### Try it
Write out the material in full, matching each line exactly.

/---

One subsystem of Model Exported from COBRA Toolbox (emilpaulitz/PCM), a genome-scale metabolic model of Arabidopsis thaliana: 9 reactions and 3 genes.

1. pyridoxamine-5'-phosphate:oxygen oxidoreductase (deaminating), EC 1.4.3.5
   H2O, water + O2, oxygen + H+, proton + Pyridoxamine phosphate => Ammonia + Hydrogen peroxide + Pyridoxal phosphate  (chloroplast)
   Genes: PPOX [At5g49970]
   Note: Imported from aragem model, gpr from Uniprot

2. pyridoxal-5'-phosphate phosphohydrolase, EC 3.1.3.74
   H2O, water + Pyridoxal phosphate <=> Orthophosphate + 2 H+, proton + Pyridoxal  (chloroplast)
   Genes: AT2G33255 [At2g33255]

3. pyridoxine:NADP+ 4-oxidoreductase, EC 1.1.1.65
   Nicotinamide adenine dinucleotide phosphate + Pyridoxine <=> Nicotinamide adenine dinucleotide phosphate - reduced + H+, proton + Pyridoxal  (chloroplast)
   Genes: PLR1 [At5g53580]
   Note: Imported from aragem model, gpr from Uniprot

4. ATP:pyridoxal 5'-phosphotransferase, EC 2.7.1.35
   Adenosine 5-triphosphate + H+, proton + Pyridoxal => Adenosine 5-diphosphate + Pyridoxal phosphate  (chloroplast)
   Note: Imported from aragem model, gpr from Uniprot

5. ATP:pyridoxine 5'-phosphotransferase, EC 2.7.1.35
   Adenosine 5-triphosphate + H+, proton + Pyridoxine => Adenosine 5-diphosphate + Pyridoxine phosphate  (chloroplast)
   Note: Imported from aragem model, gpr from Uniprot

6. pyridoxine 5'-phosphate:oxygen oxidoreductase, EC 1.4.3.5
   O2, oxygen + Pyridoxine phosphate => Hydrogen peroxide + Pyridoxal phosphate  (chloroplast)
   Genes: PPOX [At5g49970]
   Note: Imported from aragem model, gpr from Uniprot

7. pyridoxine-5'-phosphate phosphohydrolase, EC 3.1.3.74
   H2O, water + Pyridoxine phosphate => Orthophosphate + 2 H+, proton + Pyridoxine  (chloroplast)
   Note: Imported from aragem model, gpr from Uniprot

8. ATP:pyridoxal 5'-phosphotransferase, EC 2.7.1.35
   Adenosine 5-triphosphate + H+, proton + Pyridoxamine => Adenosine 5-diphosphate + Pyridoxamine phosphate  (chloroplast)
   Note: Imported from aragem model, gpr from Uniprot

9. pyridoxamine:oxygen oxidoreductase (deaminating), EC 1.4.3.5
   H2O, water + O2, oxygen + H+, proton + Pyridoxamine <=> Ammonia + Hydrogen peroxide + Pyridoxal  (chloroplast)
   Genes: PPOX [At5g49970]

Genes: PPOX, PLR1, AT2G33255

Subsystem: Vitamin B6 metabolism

\---

### Task result
One subsystem of Model Exported from COBRA Toolbox (emilpaulitz/PCM), a genome-scale metabolic model of Arabidopsis thaliana: 9 reactions and 3 genes.

1. pyridoxamine-5'-phosphate:oxygen oxidoreductase (deaminating), EC 1.4.3.5
   H2O, water + O2, oxygen + H+, proton + Pyridoxamine phosphate => Ammonia + Hydrogen peroxide + Pyridoxal phosphate  (chloroplast)
   Genes: PPOX [At5g49970]
   Note: Imported from aragem model, gpr from Uniprot

2. pyridoxal-5'-phosphate phosphohydrolase, EC 3.1.3.74
   H2O, water + Pyridoxal phosphate <=> Orthophosphate + 2 H+, proton + Pyridoxal  (chloroplast)
   Genes: AT2G33255 [At2g33255]

3. pyridoxine:NADP+ 4-oxidoreductase, EC 1.1.1.65
   Nicotinamide adenine dinucleotide phosphate + Pyridoxine <=> Nicotinamide adenine dinucleotide phosphate - reduced + H+, proton + Pyridoxal  (chloroplast)
   Genes: PLR1 [At5g53580]
   Note: Imported from aragem model, gpr from Uniprot

4. ATP:pyridoxal 5'-phosphotransferase, EC 2.7.1.35
   Adenosine 5-triphosphate + H+, proton + Pyridoxal => Adenosine 5-diphosphate + Pyridoxal phosphate  (chloroplast)
   Note: Imported from aragem model, gpr from Uniprot

5. ATP:pyridoxine 5'-phosphotransferase, EC 2.7.1.35
   Adenosine 5-triphosphate + H+, proton + Pyridoxine => Adenosine 5-diphosphate + Pyridoxine phosphate  (chloroplast)
   Note: Imported from aragem model, gpr from Uniprot

6. pyridoxine 5'-phosphate:oxygen oxidoreductase, EC 1.4.3.5
   O2, oxygen + Pyridoxine phosphate => Hydrogen peroxide + Pyridoxal phosphate  (chloroplast)
   Genes: PPOX [At5g49970]
   Note: Imported from aragem model, gpr from Uniprot

7. pyridoxine-5'-phosphate phosphohydrolase, EC 3.1.3.74
   H2O, water + Pyridoxine phosphate => Orthophosphate + 2 H+, proton + Pyridoxine  (chloroplast)
   Note: Imported from aragem model, gpr from Uniprot

8. ATP:pyridoxal 5'-phosphotransferase, EC 2.7.1.35
   Adenosine 5-triphosphate + H+, proton + Pyridoxamine => Adenosine 5-diphosphate + Pyridoxamine phosphate  (chloroplast)
   Note: Imported from aragem model, gpr from Uniprot

9. pyridoxamine:oxygen oxidoreductase (deaminating), EC 1.4.3.5
   H2O, water + O2, oxygen + H+, proton + Pyridoxamine <=> Ammonia + Hydrogen peroxide + Pyridoxal  (chloroplast)
   Genes: PPOX [At5g49970]

Genes: PPOX, PLR1, AT2G33255

Subsystem: Vitamin B6 metabolism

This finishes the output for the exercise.